Курить совершенно невозможно, после еды тебя рвет, необходимость до минимума уменьшить вес, который ты тащишь, исключает наличие любой литературы, если не считать этикетки на консервах. Все вокруг в пятнах от масла из банок с сардинами, сгущенного молока и патоки. За исключением коротких мгновений, когда ты получаешь эстетическое наслаждение, тебе не на чем остановить взгляд, кроме как на разбросанных в беспорядке вещах в палатке и на грязном небритом лице соседа. К счастью, шум ветра обычно заглушает его хриплое дыхание.

Самым неприятным в этой ситуации является ощущение полной беспомощности и неспособности справиться с какой-либо непредвиденной и чрезвычайной ситуацией, которая в может возникнуть. Я пробовал утешать себя тем, что год назад бы был в восторге от одной мысли, что принимаю участие в этом путешествии, которое тогда казалось несбыточной мечтой, но высота оказывает пагубное воздействие как на мозг, так и на тело: рассудок мутнеет, ум теряет восприимчивость, и остается лишь одно желание – покончить с этим мерзким занятием и спуститься в места с более приемлемым климатом.

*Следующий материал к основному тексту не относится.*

# Mycophenolate Mofetil-63 mg/kg in CMC-Rat-Bone marrow-3d

Organism: Rattus norvegicus
Source: Enrichr library DrugMatrix
Set type: genes differentially expressed in rat or human cells and tissues after a compound
Resource: https://ntp.niehs.nih.gov/drugmatrix/

Up-regulated or higher (321):
Trappc13, Ppa1, Tcp1, Cox5a, Arl8b, Lgalsl, Ttn, Cstb, Cisd1, Psme1, Osbpl9, Cebpd, Cotl1, Psma6, Ankrd13c, Pnp, Cma1, Mogs, Rbbp7, Acta2, Ppp1r18, Sptlc1, Psme2, Serbp1, Exosc4,
Arhgdib, Emc10, Atp5f1a, Cdk19, Wdr18, Sf3b2, Laptm5, Ogfrl1, C2, Cdc42, Col1a1, Mtarc2, Nomo1, Sub1, Prps1, Gusb, Pmpca, Zfp36l2, Galnt2, B3GNT1, Psmc1, Cdh1, Nap1l4, Dab2ip, Hspa5,
Jchain, Fbl, Cd63, Rps19, Itpa, Skap2, Gbe1, Cd74, Rps10, Cr1l, Fam98b, Cdv3l1, Hopx, Nedd8, Rbpms2, F5, Gstp1, Rpl23, Tagln2, Ldhal1, Lcp2, Cuta, Shisa5, Rpl35a, Dnajc15,
Arrb2, Tpm2, Lcn2, C1qc, Eif3h, Plac8, Fkbp11, Prr13, Rps8, Ndufa3, Hmgn3, Fermt3, Actl6a, Mif, Chst12, Rpl39, Pcbp1, Arhgap45, Gmfg, Hspe1, RT1-DMb, Tmem43, Tomm22, Vim, Arhgef3,
Hp, Trappc6a, Rgs2, Cbfb, Wdr13, Lat, Fcna, Fcnb, Tmem147, Pgam1, Slc12a2, Rps3a, Fen1, Rps17, Immt, Rps11, Hnrnpk, Pitpnb, Pttg1ip, Sypl1, Rexo2, Usp5, Anxa1, Trex1, Arap1,
Rps15, Trap1, Arl6ip5, Mrfap1, Arl2bp, Zfp644, Rtcb, Snw1, Park7, Npm1, Ehd1, Macroh2a1, Clk4, Rasa3, Diaph1, Ctla2a, Rab24, Sod2, Ccnd2, Eef1b2, Capg, LOC120101643, Col6a3, Timm10, Chmp5,
LOC685548, Nkg7, Rab38, Itm2c, Mrpl17, Mfn2, Hexa, Casp2, Unc93b1, Psmd2, Tln1, RT1-DMa, Yrdc, Septin5, Vdac2, Tm9sf2, Nsun2, Acaa2, Tes, Tmem256, Nipsnap3a, Tmod3, Tbca, Lsm5, Psme4,
Rilpl2, Ly86, Npy, Nifk, Cwc27, Mrps33, Stat3, Psmg1, Rps6, Snrpel1, Gnb1, Ywhah, Eif2s2, Spcs3, Ilk, Hemk1, Vwf, Cd47, Flna, Lypla2, Jak3, Septin9, Rab11a, Prpsap2, Btf3,
Pcolce, Atp6v1a, Cd14, Baz1b, Sae1, Phb2, C1qb, Sumo3, Wdr83os, Sparc, Rbis, Cxcl12, Rbm17, Atp6ap2, Rassf5, Pdlim1, Trappc2l, Eif4e, Tnc, Rpsa, Acsl4, Txn1, Slc40a1, Tmem50a, Akr1a1,
Rnpep, Prdx1, Polr2g, Prg2, C1qbp, Irf9, Cggbp1, Pan3, Ldha, Bzw2, Snx5, Pgk1, Rhog, Nme2, Stmn1, Ifngr1, Tyrobp, Rnaset2, Sh3bgrl3, Ptdss1, Ccl6, Luc7l2, Txnip, Cavin2, Mgmt,
C1qa, Psmb3, Ntmt1, Hspa8, Cnot9, Psma5, RGD1563521, Hmgn1, Srgn, Atp5mc3, Eif2s1, Cln6, Ahcy, Trim27, Ndufb7, Nup93, Lyar, Sirt7, Oas1k, Cbln2, Rsl1d1, Ptpn6, Tmed7, Lgals3, Klf6,
Psma4, Ndufa5, Rfx7, Bri3, Tmed9, Ssr2, Ubl3, Rpl21, Pum3, Fgl2, Ggh, Ostf1, Hnrnpm, Cdk9, Ap2m1, Nfe2l2, Stk10, S100a4, Pacc1, Wdr1, Cops4, Bola1, HIAT1, Stt3b, Lamtor2,
RGD1561181, Glul, Nop58, Rps20, Pts, Ptpn11, Anapc5, Cdc50a, Uba2, Rpia, Selenoh, Rpl32, Coxfa4l3, Pias1, Fcgrt, Gripap1, Aif1, Nap1l1, Sod1, Cfl1, Uqcrh

Down-regulated or lower (279):
Prdx2, Cyb5a, Tprg1l, Atp1a2, Plcl2, Fam89b, Ptp4a3, Limd2, Cd37, Blk, Fmnl3, Babam2, Fam174a, Slc7a9, Hck, Ucp2, Gclm, Memo1, Rnps1, Lyl1, Haus4, Psmd13, Dynll1, Pcna, Ppp1cc,
Kcna2, Fem1b, Mpp1, Ccni, Nup210, Ebf1, Nedd4l, Abtb1, Atosb, Vps51, Tuba1b, Urod, Mkrn1, Zfand6, Khk, Ctbp1, Usp7, Bloc1s2, Numa1, Tpt1, Slpi, Mxd3, Mmp2, Syk, Tubb5,
RGD1564906, Hmbs, Hnrnpa1, Ewsr1, Hal, Ghdc, Tpm4, Ncaph2, Hnrnpf, Bnip3l, Cd36, Alad, Ctse, Nudt4, Syvn1, Lig4, Rapsn, Ifit1, Smad5, Dstn, Ubqln1, Dazap1, Rai14, Gsta2, Serpina3m,
Zbtb7a, Nlgn2, Baat, Smox, Zfhx4, Dusp2, Abcb10, Atp5mc1, Hmgb2, Hbp1, Tcf19, Stradb, Hrg, Fth1, Orm1, Wdr45, Tfrc, Adprs, Tmod1, Ogt, C17h6orf62-ps1, Usp32, Srsf11, Anp32e, Bpgm,
Pklr, Bap1, Ing4, Arl5c, Kifc1, Selenbp1, Cmpk2, Hipk1, Pabir1, Kel, Rb1, Popdc2, Eef1e1, Rpl10a, Lyz2, Ifrd2, Phospho1, Tacc3, Dhrs11, Pcsk7, Phf2, Isca1, Lbr, Dhrs1, Gldc,
Snx3, Tmcc2, Urah, Fn3k, Nfe2, Prc1, Med25, Lig1, Smco4, Cnn2, Sert1, Mki67, Slc30a9, Nptxr, Mybl2, Raly, Kmt2b, Trir, Slc4a1, Cpeb4, Gda, Trak2, Fech, Gss, Cxxc5,
Cirsr, Srsf5, Cox7b, Ccna2, Hbs1l, Fam117a, Ubqln4, Emb, Tor1aip1, Nop53, Gtpbp2, Top1, Gypc, Als2cl, St3gal5, Amfr, Gata1, Ypel4, Creg1, Tacr1, Ybx1, Dennd4b, Maf1, Tcp11l2, Minpp1,
Furin, Rgr, Atp1b3, Ybx3, Nxt1, Cnp, Med1, Stmp1, Map2k5, Dek, Slc6a18, Arhgef18, Hip1r, Ca2, Prf1, Xpo7, Ddx27, Cib1, Ypel3, Fbxo7, Fam111a, Atp6v0b, Mmp14, Cdip1, Rec114,
Incenp, Mob2, Alox15, Kat2b, Wbp2, Guk1, Slc3a2, LOC120102456, Arpc1b, Adora3, Pecr, Dapk1, Rnf10, Scn4a, Mag, Bola3, Glod5, Pgap6, Kcnn4, Gadd45a, Rpl29, Cltc, Rmnd5a, Arf5, Mgat3,
Ndel1, Cdr2, Slc16a1, Bcas2, Ppm1a, Akt2, Sugp2, Inhbe, Rrm1, Cdkn3, Glcci1, Carhsp1, Capn15, Ube2b, Cdc25b, Taldo1, Ppp1r9b, Pld2, Cyb561a3, Slc2a8, Slc7a7, Btg2, Gpcpd1, H2ax, Rsad2,
Hemgn, Rpl10, Nedd4, Banf1, Prph, Chst10, Sdcbp, Eif4e2, Mpst, Alas2, Abcb6, Ppp4r3a, Mrps5, Arl4a, H2az2, Cnot8, Sars1, Pip4k2a, Dennd5a, Asns, Tspan8, Faap24, Bach1, Ikzf5, Cnppd1,
Lcp1, Hmga2, Lrba, Rack1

Эрик Шиптон «На той горе», 1938 год


Перед рассветом во вторник, 16 апреля, после двухдневного отдыха в базовом лагере, мы вновь двинулись вверх по ледопаду на вторую акклиматизационную вылазку. Во взволнованных чувствах, маневрируя в грозно застывшем хаосе льда, я обратил внимание, что мое дыхание уже не было таким тяжелым, как во время нашего первого подъема по леднику. Значит, мой организм начал адаптироваться к высоте. Тем не менее страх, что меня раздавит падающий серак, никуда не делся.

Я надеялся, что гигантская, нависающая под углом башня на высоте 5790 метров, которую кто-то из команды Фишера в шутку назвал «мышеловкой», к этому времени уже свалилась, но она никуда не делась и только еще сильнее накренилась. Как и в первый раз, я надрывал свою сердечно-сосудистую систему, стараясь как можно быстрее выйти из-под угрожающей тени серака, и снова повалился на колени, когда добрался до его верхушки, хватая ртом воздух и дрожа от избытка адреналина в крови.

Если во время нашей первой акклиматизационной вылазки мы пробыли в первом лагере меньше часа и сразу вернулись в базовый лагерь, то на этот раз Роб запланировал две ночевки в первом лагере во вторник и среду, а потом еще три ночевки во втором. Лишь только после этого мы должны были спуститься вниз.